聞く子の約束
第16章 冷静な関係
あの晩のでき事から、少し冷静な関係になってしまって、甘えにくい感じがしていた。
僕は4回生になって、就職活動も忙しくなっていたが、キクちゃんに相談しても真面目に答えてくれない。
「本職でしょ。手伝ってよ」
と言っても、
「結局は、自分で決める」
これしか言われなかった。
「そうじゃなくって、OBのいる企業を教えてくれるとか、連絡先を調べてくれるとか」
「他人頼りなの?」
当時の就職活動は売り手市場のおかげで問題はなかったけど、付き合ってる彼女はいつも応援してくれていたのに、キクちゃんは冷めてるなと思い、淋しいと感じていた。でもそんな応援は何の役にも立たず、自分でがんばっている学生を何人も見てきたからこそだったのか。或いは、僕がいつもキクちゃんの言うとおりにしてしまうので、自主的に就職先を選ばせる意図だったのかも知れない。
当時付き合っていた電話オペレーターの茉実が勤める百貨店から内定をもらって、就職活動を終了しようと思っていたのに、茉実とは破局したので、急遽、就職先を銀行に変更した。それにはもしキクちゃんと付き合うことになった場合に、格好が付く職業でないといけないという思いもあった。その就職先にキクちゃんも満足してくれたようだった。
僕は秋の大学祭ではクラブやサークルで、毎年何かには参加していたが、大学時代最後の思い出として、100kmマラソンに挑戦しようと思った。
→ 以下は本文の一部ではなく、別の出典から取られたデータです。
Gene list: CPC007 A549 24H-stock1s-53863-10.0
Species: Homo sapiens
Database: Enrichr library LINCS L1000 Chem Pert
Set type: genes differentially expressed after treatment with a drug or compound
Resource: https://clue.io/

Up-regulated or higher (94):
- ABCB6 (ATP binding cassette subfamily B member 6 (LAN blood group))
- ABCF2 (ATP binding cassette subfamily F member 2)
- ADM (adrenomedullin)
- AKR1B1 (aldo-keto reductase family 1 member B)
- ALX3 (ALX homeobox 3)
- AMDHD2 (amidohydrolase domain containing 2)
- AP1M2 (adaptor related protein complex 1 subunit mu 2)
- APBB2 (amyloid beta precursor protein binding family B member 2)
- AQP1 (aquaporin 1 (Colton blood group))
- ARHGAP19 (Rho GTPase activating protein 19)
- ARHGAP25 (Rho GTPase activating protein 25)
- ART3 (ADP-ribosyltransferase 3 (inactive))
- ASMTL (acetylserotonin O-methyltransferase like)
- ATP2B1 (ATPase plasma membrane Ca2+ transporting 1)
- ATXN2L (ataxin 2 like)
- BCR (BCR activator of RhoGEF and GTPase)
- BHLHE40 (basic helix-loop-helix family member e40)
- BTN2A2 (butyrophilin subfamily 2 member A2)
- CA4 (carbonic anhydrase 4)
- CAP2 (cyclase associated actin cytoskeleton regulatory protein 2)
- CAPG (capping actin protein, gelsolin like)
- CARMIL1 (capping protein regulator and myosin 1 linker 1)
- CAV1 (caveolin 1)
- CCR9 (C-C motif chemokine receptor 9)
- CDC40 (cell division cycle 40)
- CEBPE (CCAAT enhancer binding protein epsilon)
- CEP131 (centrosomal protein 131)
- CHRNG (cholinergic receptor nicotinic gamma subunit)
- CLDN7 (claudin 7)
- COMMD8 (COMM domain containing 8)
- CYP3A43 (cytochrome P450 family 3 subfamily A member 43)
- DICER1 (dicer 1, ribonuclease III)
- EMC7 (ER membrane protein complex subunit 7)
- ENDOU (endonuclease, poly(U) specific)
- FAM149B1 (family with sequence similarity 149 member B1)
- FAM153A (family with sequence similarity 153 member A)
- FGF5 (fibroblast growth factor 5)
- GNA15 (G protein subunit alpha 15)
- GPATCH1 (G-patch domain containing 1)
- GTF3C2 (general transcription factor IIIC subunit 2)
- HDAC6 (histone deacetylase 6)
- HEBP1 (heme binding protein 1)
- HLF (HLF transcription factor, PAR bZIP family member)
- HLTF (helicase like transcription factor)
- HSPG2 (heparan sulfate proteoglycan 2)
- HUS1 (HUS1 checkpoint clamp component)
- JPT2 (Jupiter microtubule associated homolog 2)
- KIF2C (kinesin family member 2C)
- KNL1 (kinetochore scaffold 1)
- LEPR (leptin receptor)
- NALF1 (NALCN channel auxiliary factor 1)
- NPAS2 (neuronal PAS domain protein 2)
- NPC1 (NPC intracellular cholesterol transporter 1)
- NR3C1 (nuclear receptor subfamily 3 group C member 1)
- NUDT21 (nudix hydrolase 21)
- PHKB (phosphorylase kinase regulatory subunit beta)
- PIH1D1 (PIH1 domain containing 1)
- PKLR (pyruvate kinase L/R)
- POLR1HASP (POLR1H antisense, pseudogene)
- PPP1R12B (protein phosphatase 1 regulatory subunit 12B)
- PRAF2 (PRA1 domain family member 2)
- PRPF18 (pre-mRNA processing factor 18)
- PRX (periaxin)
- PSMD4 (proteasome 26S subunit ubiquitin receptor, non-ATPase 4)
- PTPN1 (protein tyrosine phosphatase non-receptor type 1)
- PTPN21 (protein tyrosine phosphatase non-receptor type 21)
- RAE1 (ribonucleic acid export 1)
- RFPL2 (ret finger protein like 2)
- RFX1 (regulatory factor X1)
- RTN2 (reticulon 2)
- SEC22B (SEC22 homolog B, vesicle trafficking protein)
- SH3BP5 (SH3 domain binding protein 5)
- SLC27A3 (solute carrier family 27 member 3)
- SLC5A6 (solute carrier family 5 member 6)
- SPINK2 (serine peptidase inhibitor Kazal type 2)
- SPPL2B (signal peptide peptidase like 2B)
- SYK (spleen associated tyrosine kinase)
- TADA3 (transcriptional adaptor 3)
- TAF6 (TATA-box binding protein associated factor 6)
- XBP1 (X-box binding protein 1)
- ZNF839 (zinc finger protein 839)
- ZNF84 (zinc finger protein 84)
- ZNF862 (zinc finger protein 862)
- ZNF93 (zinc finger protein 93)
- ZNHIT1 (zinc finger HIT-type containing 1)
- ZNRF4 (zinc and ring finger 4)
- ZP2 (zona pellucida glycoprotein 2)
- ZPBP (zona pellucida binding protein)
- ZRSR2 (zinc finger CCCH-type, RNA binding motif and serine/arginine rich 2)
- ZSCAN12 (zinc finger and SCAN domain containing 12)
- ZSCAN16 (zinc finger and SCAN domain containing 16)
- ZSCAN32 (zinc finger and SCAN domain containing 32)
- ZYX (zyxin)
- ZZEF1 (zinc finger ZZ-type and EF-hand domain containing 1)

Down-regulated or lower (109):
- ZXDB (zinc finger X-linked duplicated B)
- CRB1 (crumbs cell polarity complex component 1)
- GINS2 (GINS complex subunit 2)
- NOX1 (NADPH oxidase 1)
- EPCAM (epithelial cell adhesion molecule)
- EFCAB11 (EF-hand calcium binding domain 11)
- ALDH3B1 (aldehyde dehydrogenase 3 family member B1)
- CASKIN2 (CASK interacting protein 2)
- FUBP1 (far upstream element binding protein 1)
- CLBA1 (clathrin binding box of aftiphilin containing 1)
- CCDC144A (coiled-coil domain containing 144A)
- CD40 (CD40 molecule)
- TMEM109 (transmembrane protein 109)
- GPR135 (G protein-coupled receptor 135)
- CALM1 (calmodulin 1)
- ACO2 (aconitase 2)
- CREBBP (CREB binding lysine acetyltransferase)
- GBE1 (1,4-alpha-glucan branching enzyme 1)
- CD8B (CD8 subunit beta)
- GART (phosphoribosylglycinamide formyltransferase, phosphoribosylglycinamide synthetase, phosphoribosylaminoimidazole synthetase)
- ANKRD12 (ankyrin repeat domain 12)
- GJB3 (gap junction protein beta 3)
- HBB (hemoglobin subunit beta)
- RPAP1 (RNA polymerase II associated protein 1)
- LRRC41 (leucine rich repeat containing 41)
- CLN3 (CLN3 lysosomal/endosomal transmembrane protein, battenin)
- WASF3 (WASP family member 3)
- COLGALT2 (collagen beta(1-O)galactosyltransferase 2)
- ADGRB3 (adhesion G protein-coupled receptor B3)
- NTRK2 (neurotrophic receptor tyrosine kinase 2)
- NR2C2 (nuclear receptor subfamily 2 group C member 2)
- CLEC7A (C-type lectin domain containing 7A)
- RTN3 (reticulon 3)
- ABCC3 (ATP binding cassette subfamily C member 3)
- DYNC1LI2 (dynein cytoplasmic 1 light intermediate chain 2)
- HSPA1A (heat shock protein family A (Hsp70) member 1A)
- CTTN (cortactin)
- CCZ1 (CCZ1 vacuolar protein trafficking and biogenesis associated)
- GRM1 (glutamate metabotropic receptor 1)
- CUL5 (cullin 5)
- BIN3-IT1 (BIN3 intronic transcript 1)
- FERMT2 (FERM domain containing kindlin 2)
- ACTB (actin beta)
- HLA-DRA (major histocompatibility complex, class II, DR alpha)
- DHTKD1 (dehydrogenase E1 and transketolase domain containing 1)
- NOC2L (NOC2 like nucleolar associated transcriptional repressor)
- EMX1 (empty spiracles homeobox 1)
- ELAVL4 (ELAV like RNA binding protein 4)
- ARHGAP12 (Rho GTPase activating protein 12)
- LBR (lamin B receptor)
- ASCL1 (achaete-scute family bHLH transcription factor 1)
- DHX9 (DExH-box helicase 9)
- PPP1R14D (protein phosphatase 1 regulatory inhibitor subunit 14D)
- DECR1 (2,4-dienoyl-CoA reductase 1)
- CASP10 (caspase 10)
- AASS (aminoadipate-semialdehyde synthase)
- CHL1 (cell adhesion molecule L1 like)
- CDC14B (cell division cycle 14B)
- ADCY9 (adenylate cyclase 9)
- CD81 (CD81 molecule)
- DUSP3 (dual specificity phosphatase 3)
- NR2E1 (nuclear receptor subfamily 2 group E member 1)
- C14orf93 (chromosome 14 open reading frame 93)
- HDAC4 (histone deacetylase 4)
- TMEM230 (transmembrane protein 230)
- AOX1 (aldehyde oxidase 1)
- APOOL (apolipoprotein O like)
- APMAP (adipocyte plasma membrane associated protein)
- LSM14A (LSM14A mRNA processing body assembly factor)
- BABAM2 (BRISC and BRCA1 A complex member 2)
- CLOCK (clock circadian regulator)
- EIF1AX (eukaryotic translation initiation factor 1A X-linked)
- CAPN3 (calpain 3)
- EPAS1 (endothelial PAS domain protein 1)
- TMCO1 (transmembrane and coiled-coil domains 1)
- CWH43 (cell wall biogenesis 43 C-terminal homolog)
- PGGHG (protein-glucosylgalactosylhydroxylysine glucosidase)
- GNG5 (G protein subunit gamma 5)
- DNAH17 (dynein axonemal heavy chain 17)
- ZWINT (ZW10 interacting kinetochore protein)
- PSMB10 (proteasome 20S subunit beta 10)
- AP3S2 (adaptor related protein complex 3 subunit sigma 2)
- CCL18 (C-C motif chemokine ligand 18)
- PMAIP1 (phorbol-12-myristate-13-acetate-induced protein 1)
- B3GNT3 (UDP-GlcNAc:betaGal beta-1,3-N-acetylglucosaminyltransferase 3)
- ZXDC (ZXD family zinc finger C)
- CCNL2 (cyclin L2)
- DSCR4 (Down syndrome critical region 4)
- CLEC5A (C-type lectin domain containing 5A)
- ZWILCH (zwilch kinetochore protein)
- EP300 (EP300 lysine acetyltransferase)
- ATF4 (activating transcription factor 4)
- CTAG2 (cancer/testis antigen 2)
- PROS1 (protein S)
- TAPBPL (TAP binding protein like)
- MAPKBP1 (mitogen-activated protein kinase binding protein 1)
- ATXN7L1 (ataxin 7 like 1)
- AKT1 (AKT serine/threonine kinase 1)
- ARHGAP33 (Rho GTPase activating protein 33)
- TM9SF3 (transmembrane 9 superfamily member 3)
- TWF2 (twinfilin actin binding protein 2)
- TMEM97 (transmembrane protein 97)
- ABCG1 (ATP binding cassette subfamily G member 1)
- ATP2A2 (ATPase sarcoplasmic/endoplasmic reticulum Ca2+ transporting 2)
- CD55 (CD55 molecule (Cromer blood group))
- TBC1D31 (TBC1 domain family member 31)
- EIF5A (eukaryotic translation initiation factor 5A)
- AICDA (activation induced cytidine deaminase)
- CCT8L2 (chaperonin containing TCP1 subunit 8 like 2)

コースはゴールの大学へ向け、国道を通ってちょうど100km離れたとある駅がスタート地点。その距離をいかほどで走れる(歩ける)か、試したくなっただけだ。他にも友人数名が出場すると話していたので気軽にエントリーしたのに、結局、当日走った友人は一人もいない。
僕は42.195kmまでは走ろうと決めていたので、5時間ほどでフルマラソンの距離は走りきった。しかしその後が地獄で、足が思うように動かなくなり、信号で立ち止まればもう二度と歩き出せないような状態のまま、残り50km程を歩いた。途中で休憩して、応援に来た友人にマッサージしてもらう以外、夜中も孤独に歩き続けた。交際相手の清美に電話して励ましてもらったけど、キクちゃんは電話に出なかった。
(こんな時に遊んでいるな)と思った。